C'est pourquoi, lorsque les Juifs lui dirent " Vous vous faites vous-même Dieu ", il ne les détourna point de ce sentiment; au contraire, il le confirma en disant : " Or, afin que vous sachiez que le Fils de l'homme a le pouvoir sur la terre de remettre les péchés : Levez-vous, dit-il alors au paralytique , emportez votre lit et marchez ". (Matth. IX, 6.) Donc, la première accusation de se faire égal à Dieu, loin de la détruire, il la confirme; il montre aussi qu'il n'est pas contraire à Dieu, mais qu'il dit et qu'il enseigne les mêmes choses que le Père. Enfin, la seconde, de ne point garder le sabbat, il la repousse par ces paroles : " Moïse ne vous a-t-il pas donné la loi? Et néanmoins nul de vous n'accomplit la loi ". Comme, s'il disait : La loi défend de tuer; mais vous, vous tuez; et toutefois vous in' accusez d'être un violateur de la loi. Mais pourquoi a-t-il dit : " Nul de vous? " Parce que tous cherchaient à le faire mourir. Pour moi, dit-il, si j'ai violé la loi, je l'ai violée pour sauver la vie à un homme; mais vous, vous la violez pour faire du mal. Quand même je la violerais, je serais excusable, le faisant pour sauver; et ce ne serait point à vous de me le reprocher, à vous qui violez la loi dans les choses graves et importantes : car, ce que vous faites renverse entièrement la loi.

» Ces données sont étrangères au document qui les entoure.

Organism: Homo sapiens
Source: Harmonizome dataset Klijn et al., Nat. Biotechnol., 2015 Cell Line Gene Expression Profiles
Set type: cell line
Association: gene-cell line associations by differential expression of gene across cell lines
Measurement: gene expression by RNA-seq

High expression (750):
KLHL26, RASIP1, PDE2A, KIAA0825, DNAH17, NUP160, CCT5, NDUFS6, EIF5A, ATPSCKMT, TRIP13, FASTKD3, MRPL36, BRD9, ICE1, CRLF1, LRFN4, NSUN2, ARRDC1-AS1, CAMKK1, EXOC3, NTMT1, MRPS30, NHP2, DROSHA,
TARS1, RABEPK, FTSJ1, TENT4A, BEGAIN, SNORA40, SPDL1, ENTR1, IFRD2, NDUFAF2, C8orf33, MYO10, BRIX1, ASB6, LOC728613, SLC38A5, LY6K, GUSBP1, CRTC3, ENO1-AS1, CYTH1, MTRR, TRMT1, SDHA, ALG1,
LOC399900, ZBTB35, NPR3, MRPL37, PFAS, LOC100288181, SNHG4, CCDC127, CDKN1C, SLF1, PRR34, CD55, MRTO4, EXOSC2, POLRMT, LSMEM2, ARAF, DDX46, SLC9A3-OT1, HARS1, GEMIN5, MED10, PMPCA, PDCD6, ZNF622,
LINC01465, COQ4, SURF2, COL7A1, PAIP1, NUP155, DISP1, C19orf53, MRPS2, PDE8B, STX10, MYBBP1A, OSBP2, KRT10, MRRF, CSTPP1, TRUB2, MRPS27, BRPF1, TCOF1, ITPRIP, NPM1, INTS10, ADGRE5, AHRR,
LARS2, NUP188, MRPS34, HCN2, SPOUT1, MCAT, RAET1G, CCDC86, NME6, SPECC1, LOC100287015, YY2, FARSA, ATRIP, NDUFB7, HPD, FSTL3, ATAD3A, WDR70, BTBD3, SLC35A4, RNF126, CLPTM1L, CRTC1, GALNT2,
RPUSD1, NOP16, NAA80, SCARNA12, OXCT1, LOC644656, MSH3, DNM1, MIR1304, CCDC12, PKN3, NDUFS4, SIGMAR1, XTBD1, ADSL, TIMM22, RAB31, RAD1, IL11, PLK1, RPS26, GADD45GIP1, SNORD88B, REXO4, P2RX5,
ACLY, MLST8, OTULIN, SNORD65, REEP4, WDR25, SNORD96A, PLP2, RPL37, PSMC3, NDUFS3, MAPK15, CEP72, TRIM41, TKT, ELAC2, TRMU, PRELID1, TSEN2, BAG1, UXT-AS1, MIR23AHG, MCIDAS, DNAJC11, SRM,
SERBP1, UBALD1, MIR4721, ARIH2OS, SNORD49A, DMAC1, TOE1, SNORA21, SNHG21, AK2, RPL35, NLE1, KBTBD4, PLAGL1, LSM11, TOMM5, GRWD1, FUBP3, ARMC6, ABHD14A, SNU13, PSMG3, MIR639, MRPL34, DPM2,
THAP3, MRPS25, PRR34-AS1, COMMD9, KAT2A, TAF9B, STAC2, PRPF31, TAMM41, RPS3A, MIR4745, EXOSC4, MED11, RNASEH2A, LITATS1, AURKAIP1, GCDH, AARSD1, LOC100506922, RCC1, TMEM59L, SPNS1, CTDNEP1, SNORA10, ZBED3,
NPR1, MYG1, EXOC3-AS1, EMC6, ENO3, YBX1, TRAP1, TREX1, MCRS1, TMEM161A, GTPBP3, COA7, ENDOG, NME1, PTGES2, PDE4D, SNORA18, PTCD2, HYAL3, HPDL, POP7, NOC2L, DDX31, PAM16, EXOSC10,
FNBP4, HSD17B10, CPS1, IK, FHL3, RPS6KA2, MIR3655, MIR2277, DHX33, GATB, QSOX2, ZMYND19, RPSA, PEMT, LINC01311, MRM3, PRDM11, C5orf22, NEAT1, INPPL1, SNORA71C, CCNB1, SENP3, WNT10B, SNORD74,
SNORA64, ATP5IF1, SNORD55, URM1, EIF3J, NRG4, IMPDH2, RPL26L1, PACSIN3, LOC100129104, ARHGEF4, ERF, CACHD1, LAS1L, NAA38, SIK1, CAST, JAGN1, GPS2, SLC33A2, CUL4A, SNRPA, TSR1, TIGD5, SLC27A4,
APBB3, RAD23A, MLLT1, RPL8, TTC9C, SLC25A11, N4BP3, MTCH2, PTPMT1, LOC100506596, PFN1, WARS2, ITGAE, LOC100128105, SNHG3, COL5A1, NELFB, CHCHD4, NSA2, NTHL1, BMERB1, SNORA71A, SNORD25, WDR74, TSR3,
NUDC, EMD, LARP1, PRKAA1, LOC100129781, TUFM, SNORD49B, RPL18A, SSNA1, SLC22A4, MRI1, SMARCA5-AS1, MVB12A, MN1, EFTUD2, SCARA3, SNORA17B, ELP6, SPRYD3, PSMD5, ZNF503, KIF20A, TOGARAM2, DELE1, SLC27A5,
SRD5A1, HCCS, NUMBL, ANAPC15, SMIM12, ABCD1, TSC22D1, MYLK3, PDHA1, MIR1226, CC2D2A, GPR156, SCLY, RTL6, LSM4, ATAD3B, WDR5, OTULINL, MIR3661, SAMD11, SNORD43, ACP2, PTGES, DRG2, ZNF593,
MRPL41, TRIM7, FPGS, MRPL12, SNORA65, MEIS1, TBL3, ACAD9, NUBP2, LOC100289230, SNHG19, EBNA1BP2, S100A3, CYC1, DPH1, SNORA5C, CLU, A4GALT, CCDC124, NOP2, C19orf44, RPP14, POLDIP2, PITX1, PEX14,
EIF5AL1, SLC7A5, UXT, BOP1, TMA7, PAXX, SDHB, USE1, IL15, RANGRF, ANKH, THOP1, RTRAF, SEMA3F, LOC100132356, B4GALT1, PUF60, CCDC51, PRR7-AS1, RBM22, PRPF19, TTLL12, BSG, LOC100507547, DDX49,
COMMD5, ATP5MC1, WDR77, ITPR1, SLC26A6, DIMT1, TIMM13, DCTPP1, DNAJC21, SNHG9, UBXN8, RICTOR, LOC100049716, DNAJC24, LRFN1, L1CAM, MFAP2, ARHGAP17, PLEKHA5, HSPBP1, POLR1E, NAGPA-AS1, SNORD88C, DNAJA3, MEGF6,
DPH2, GEMIN4, MIR636, C1QBP, LOC100289092, CCDC157, PRMT3, VDAC1, GTF3C5, RAET1E-AS1, RRP9, SNORA57, EEF2KMT, ANAPC2, ZNF576, PTBP1, NR3C1, AVPI1, COX10, MRPL2, CHERP, MRPL27, SAFB2, GCGR, DDX41,
SGK1, ITGB1BP1, CNTF, SNAPC4, SNORA1, UBE4B, TMEM42, PTDSS1, RIMOC1, SLC39A10, ATXN7L2, SPCS1, FAM174C, LDLRAD4, MARCHF6, POLR3H, UQCRQ, EMC4, HAUS7, ADARB1, UGGT2, GPATCH3, DANCR, FBXL3, OGG1,
LOC646719, OIP5, H1-10-AS1, ZNF414, NOL12, SUV39H1, PRPS1, CLDND2, MNT, SET, RPL36A, LOC100507316, TCERG1, FBXW9, PRPF38A, UPF3A, CENPW, PPIH, GTF2IRD1, TTC38, TMCO6, RRP8, OGDH, ETF1, NPM3,
SRR, KLHL13, DGKD, TRIM65, C5orf34, NOL6, GNL3, POLR1G, CYB5D1, NOP10, TUBG1, SNORD1C, PRKAR2A, LIN7C, VASN, DDB2, BAP1, DVL1, AKAP8, PELP1, ZNF346, TECR, SUB1, ADAMTS6, MTX3,
NT5C, CERK, LOC100133091, SLC16A3, PER1, POLA1, VPS25, SNORA61, MRPL20, RPL9, RPL7, SLC3A2, EML3, MIR564, NEURL1, HYPK, NADK2, UTP15, HCFC1R1, BABAM1, SLC36A4, GNAL, RPUSD3, TGFB1, TMEM250,
EIF4E2, FBXW5, THG1L, ADAM32, TOMM40, PHF23, KCTD12, LOC100506548, SNORD36B, R3HCC1, ARL13A, SNORD16, CDC23, GINS4, PHETA2, SNORA6, KIAA1549, CIZ1, DKC1, WDR13, OXLD1, MATK, ODC1, SYT12, OSBPL10,
IER5L, POGLUT2, B4GALT2, BORCS8, ZNF692, TIMM8A, NAGPA, MIR4690, CCDC34, CA5BP1, SKP2, ANKRD13B, STXBP5, MED24, UBAC1, PPIA, RCE1, SNORD99, PES1, EDF1, MFSD12, ERI3, ARPC4, MRPL22, TAF9,
SAC3D1, SNORA5A, AAAS, SPAG7, HDAC3, UBE2F-SCLY, SLC25A35, WDR73, IPO5, STXBP5-AS1, PLEKHA2, TGFBI, TSPAN18, CD320, ABL1, TRMT112, FAM86C1P, NDC1, ELP3, TRIM16L, RABGGTB, BRD8, NUDCD2, YJU2, SCO1,
NUP214, YBX3P1, RPL14, CTPS1, OVCA2, UTP11, RPF1, NDUFA2, SNORD30, SPOCK1, BIN1, SNX12, DESI1, NUP85, RXRA, ZMAT2, NABP2, CLUH, NAA10, PHPT1, UBE2S, P3H4, RNPS1, MRPS28, TMEM223,
SNORD63, RRP7BP, PGRMC2, APEX2, RPL39, TSHZ1, L3MBTL2, ZNF580, HARS2, ADSS1, NOLC1, CWC27, NCDN, PIERCE1, SARS2, SNORA17A, SPHK1, PLOD1, UQCRC1, PSMB6, MRPS18C, PIF1, AKT1S1, SF3A3, SEMA3B,
ZNF598, PDLIM7, MICOS10, RARS1, CCDC106, ADAT2, CHRAC1, SNHG20, PCID2, LOC100506544, POTEJ, COPS7A, AFG2B, LOC730098, METTL26, MTREX, PHF19, ENO1, DMAP1, UTP14A, IDH3G, SNORD60, SLC16A1-AS1, COX7C, DTYMK,
POMT2, POLR2F, KSR1, PUSL1, GLA, MON1A, SRA1, PMP22, BMP1, WDR4, TTC33, UNC13D, SNORD104, AQP3, DHX30, ERAL1, EEF1D, PITPNC1, ARB2A, MPV17L2, CBY3, FTSJ3, EMG1, S100A4, PPP5C

Low expression (666):
C20orf96, FAM117A, ILRUN, MRPS33, SP3, CREB1, TMEM50B, CABLES2, EIF2AK3, ZFAND3, ZMYND8, PPM1B, SUCO, PARP11, FER1L5, NUDT7, ZNF26, VPS54, FMO5, RAG1, LOC100507291, PPP1R21, ETV7, MAGI2, COX7A1,
VIL1, ZNF850, ARMC8, SOS1, GPR179, ZNF425, EPCIP-AS1, ZNF516, ACAP2, ZFHX2, PGAM2, MORC3, SLC8A2, ZNF595, GUCA1B, DOP1B, CDH26, SCYL2, RNF144A, N4BP1, LYRM9, PPIG, STAM2, UNC5CL, SOS2,
DDX6, TBC1D20, KLHL22, FBXL9P, ARHGAP9, KLHL36, P2RX4, TAPBPL, PIGZ, DYDC2, NCOA1, LOC643770, RAPGEF5, SCN8A, LOC100129484, AFDN, SUSD6, ATP11B, INPP5F, AFTPH, NRSN2-AS1, ZNF862, MAGED1, TSGA10, SPRED3,
BATF2, LOC100506990, TRAPPC6A, STAP2, AMFR, ZNF658, DNPEP, STK40, TMC6, TIAM1, AIFM3, CCZ1B, CCDC181, TMEM230, CTNNBIP1, ABAT, MGAT4A, CEACAM1, LINC00663, ROCK1P1, AMN, TMEM229B, LOC653739, IRF2, LCP1,
MUC20, GZF1, CUL3, MYEF2, ITSN2, STX12, SENP7, TOLLIP, CMTR2, IST1, EIF4EBP2, ZNF763, RDH12, TAS2R19, STX17, CDS2, STK11, CCDC148, TMEM87B, MAVS, CASP3, TMEM131, STK35, MARCHF7, APBA1,
KRCC1, PIGX, FBXW4, ACSS1, GFPT1, PIK3CA, ANKRD24, ATP2C1, ATF2, DNAJB9, FAM111A, LOC100506679, MSMO1, CUL5, ZNF154, ZDHHC13, JMJD1C-AS1, INO80D, SMARCAL1, MIR1182, TLK1, SYNE4, KLHL41, PTPRA, RAB5B,
CCSER2, YPEL5, TBC1D12, KMT2C, RNF103, ARID4A, DNAL4, SLX4IP, LOC100506207, UBR3, NEO1, MVD, TDRKH, NCK2, ITGA9, ABCC11, FBXO11, BEND7, AZIN1, PRDM2, KCTD18, ZFP90, CLDND1, RBCK1, H2BC6,
CD27-AS1, LPIN1, HYCC2, DCAF5, IFIH1, WDSUB1, EBF4, UBC, VPS13C, UBOX5-AS1, ARSD, CRNKL1, BCL2A1, GORASP2, DCP2, WWOX, MARCHF2, MLEC, SEC23B, ZNF117, CLUL1, BBOF1, KLHDC1, VEZT, SLC22A20P,
BIRC2, ZNF833P, PTPRCAP, APOL4, C11orf65, LNPK, PDCL3P4, ARL1, UBE2L6, PLCH1, ACKR2, DNAH12, RUBCN, DYNC2LI1, TM7SF2, DUSP18, ATMIN, LMF1, ZNF318, DCAF17, NAA30, BTBD10, RIPOR3, PSME1, FDFT1,
SLC11A1, ANKRD31, CRYL1, FBXO6, ARCN1, TSNAXIP1, MVK, CIRSR, STX7, SLC35B3, PCDHGB3, CD27, SNAI3, NUMB, HACE1, LOC100506354, LONRF1, C16orf86, GPR35, CFLAR, MOB3A, PFKL, KEAP1, MYLK-AS1, BRWD1,
VN1R1, TTLL1, CCDC191, MIR635, AKAP3, PARP9, LOC100653137, ARIH1, CSNK1G1, LCOR, ANKRD6, NMRK1, ZNF732, RSRC1, DOP1A, DNAH10, ALS2, ATL1, PCDHGB5, MVB12B, MEGF11, PSMB9, PKDREJ, DTX3L, LOC100506551,
PCDHGA8, PCDHGB6, SPATA2L, PIKFYVE, PCDHGC4, PCDHGA12, PCDHGA3, TRAM2-AS1, PCDHGB2, PCDHGC5, USF3, NAPSA, PPM1A, PCDHGA6, UBXN4, MIB1, MGARP, PCDHGB4, C5, WNT4, FAM228B, ACP7, PCDHGA4, MIR922, PCDHGA9,
TDRD7, C2orf69, ZNF141, GXYLT1, SQLE, PCDHGA11, SNAI3-AS1, LOC100507577, ZDHHC7, IL10RB-DT, PCDHGA2, PCDHGB7, ERN1, ENTPD6, C2orf72, PCDHGA5, ZNF627, PCDHGA1, TAPT1, DZIP3, GSAP, CDH23, NKPD1, ARVCF, C1GALT1,
ARHGAP30, HMGA1P8, ORC4, PCDHGB1, TBC1D22B, ZCWPW1, PATL1, EVI5L, DNAJC27-AS1, SLC33A1, IL23A, IDNK, VPS8, BIRC6, ACTR2, ADAM8, MOB1A, ATP6V1B1, BRAF, SCOC, EIF4A2, ZBTB18, ACSL1, DHRS7, FBXL5,
PLAAT4, ABHD12, ERICH6, APPBP2, ACSS2, ZNF652, RSPRY1, NFAT5, CBFA2T2, ITGA10, TTC9, HEATR5B, RNF38, PHACTR1, CYP20A1, STAT2, EFCAB14-AS1, USO1, AP1G1, CFAP68, USP18, CCDC149, ZNF518A, MORN3, PCDHGA10,
GOLGA5, ANKRD12, ANXA9, RMC1, PSMF1, H6PD, GOLGA7B, EXOC5, DICER1, SIAH1, GSK3B, SNX16, UGCG, SERTAD2, SPACDR, ZNF92, KRABD5, SLC35F5, NIPA1, ZNF148, BANP, FRK, SEL1L, CWC22, NAPEPLD,
ADCK2, ZCCHC3, COPB1, MTMR3, B3GNT2, APOL3, TP53TG1, APOBEC3F, SLC66A3, FYTTD1, MKRN1, TGOLN2, SORBS1, IFT70B, SERP1, PPP4R4, KIF27, IGF2BP2, ZNF395, RNF10, TRIP11, ZNF564, CASTOR1, SRP54, CBL,
LYST, NCOA2, MYO1D, SRBD1, FCER1G, LOC100507412, PPFIBP2, HSD17B14, HS6ST1, GPCPD1, IDH1, SPPL3, ALG1L2, LRRC37A4P, ARHGEF9, NUCB2, RIPK1, CFLAR-AS1, ZNF846, PPP4R3B, RUFY3, TNKS2, CBX7, IDH1-AS1, ZDHHC20,
PUM2, IFT27, SNX19, PCDHGC3, LOC100507002, HSPA12B, ZKSCAN1, VANGL2, TBC1D23, CCM2, CEP19, ZNF217, ZNF773, MCCC1, KIF13B, SMARCD2, CEL, TMEM260, IL10RB, FAM89A, MYH7B, SEC16B, ZNF91, GPR19, CATSPERG,
VMAC, PSPN, ARRDC4, ARPC2, AGPAT3, PCDHGA7, TMF1, FYRD1, CTSK, URB1-DT, TMEM232, SLC24A1, QTMAN, MYCL, TMEM123, PDP2, MERTK, SPECC1L, MAN2A2, PKD1L2, HYLS1, CCDC30, CILK1, TYW5, C2orf81,
RC3H1, PAK2, LRATD2, MAK, DCUN1D1, FUT8-AS1, ZNF484, RAB43, TSPAN14, TTC21B, ZNF823, GALNT18, PARP14, ATG9B, BAIAP2L2, NSG1, TBCEL, ZNF404, GPX2, DMKN, MEIG1, PHC3, PIK3CB, HIPK3, N4BP2L1,
MYNN, SERAC1, LINC00987, RESF1, ZNF799, TRIM6-TRIM34, CHID1, CARF, E2F8, POC1B, IFNGR2, JMJD1C, SLC51A, BACH1, TMEM86A, USP34, PRKAG2, INTS6L, UBR2, EPC2, CCT6B, SH3BGR, FTCD, NBPF3, TMEM170A,
TNFRSF14, SLC4A8, EHHADH-AS1, FICD, WDFY1, MON2, PARP10, GCA, PAXIP1-AS2, SNX10, PHLPP2, EFCAB14, KCMF1, MAP4K3, RIT1, LOC100653247, CHD2, RGS3, C4A, GRID2IP, IBTK, APLP2, SLC7A8, EIF2AK2, SNX5,
OLA1, BRAP, XRN1, ABI2, KCNH2, CRYBG3, ACBD3, KCTD20, SULT2B1, CNPPD1, CSNK2A3, LOC100505716, PPP1R13B, CIMAP2, ZNF625-ZNF20, C4B, MAPK1, CNOT6L, LOC100130157, TSNARE1, PTPRH, KDM6A, TCEANC, PLEKHM1, FBXW8,
MAN2B1, TRIM4, PRR15L, VPS41, PDE4DIP, ACBD7, SATB1, ITCH, ATRN, ZNF461, CSNK2A2, CDV3, ZBED5-AS1, NFE2L2, HCLS1, GSKIP, TMEM191A, RNF32-DT, CCSAP, CSNK2A1, ZNF439, CFAP43, ALDH4A1, NFYB, SENP5,
IL17RA, MYH14, UNC79, STAT1, TANK, RHBDF2, TMEM182, BMPR2, UHMK1, CSRNP2, CNEP1R1, CCDC15, VRK3, SAMD8, ZKSCAN3, USP37, ZNF442, NRBP1, STX3, SGO2, IFITM10, DCHS1, ZFP14, LDAF1, WDR20,
CRKL, IGFBP2, MRPL23, PCNX1, RELL1, MSL2, PTAFR, RAB15, ARL6IP6, LINC02210, USP28, RAD51L3-RFFL, REEP3, DRC10, TRAPPC6B, CLMN

Gene list: HCC2157
disease: primary ductal carcinoma (Cell Line Ontology, CLO_0003650)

Il dispute ensuite contre eux : il l'avait déjà fait autrefois,.et plus au long; mais alors d'une manière plus élevée et conforme a sa dignité, maintenant plus simple et plus grossières Pourquoi? Parce qu'il ne voulait pas si souvent les irriter; car cette fois, dans le transport de, leur colère, ils n'auraient pas reculé devant un meurtre. Voilà pourquoi il persiste à apaiser leur esprit, employant ces deux moyens et le reproche de leur crime : " Pourquoi cherchez-vous à me faire mourir? " et une remontrance pleine de modestie et de douceur : " Moi qui vous ai dit la vérité " (Jean, VIII, 40); et en leur faisant connaître qu'eux, qui ne respirent que le sang et le carnage, ils ne doivent pas juger les autres.

Pour vous, mon cher auditeur, considérez, je vous prie, combien est humble l'interrogation de Jésus-Christ, combien est insolente et cruelle la réponse des Juifs : " Vous êtes possédé du démon. Qui est-ce qui cherche à " vous faire mourir (20) ? " Parole de colère et de fureur, d'impudence ; et cela parce qu'on leur fait un reproche auquel ils ne s'attendaient pas et qu'ils se croyaient insultés. Car, ainsi que les voleurs chantent lorsqu'ils se mettent en embuscade, et qu'ensuite, pour surprendre celui qu'ils veulent attaquer, ils se tiennent dans le silence; les Juifs agissent de même. Au reste, Jésus-Christ renonçant à les confondre, de peur de les rendre plus impudents, se justifie de nouveau sur la violation du sabbat, et dispute avec eux sur la loi.

3. Mais voyez avec quelle prudence. Il n'est pas surprenant, dit-il, que vous ne me croyiez point, que vous ne vous soumettiez pas à moi, vous qui n'écoute même pas la loi que vous paraissez suivre, et qui la violez, cette loi que vous prétendez tenir de Moïse. Il n'est donc pas extraordinaire que vous ne soyiez pas attentifs à ma parole. Comme ils avaient dit

" Dieu a parlé à Moïse : mais pour celui-ci, nous ne savons d'où il est " (Jean, IX, 99); Jésus leur montre qu'ils font une injure à Moïse, en ne se soumettant pas à la loi qu'il leur a donnée.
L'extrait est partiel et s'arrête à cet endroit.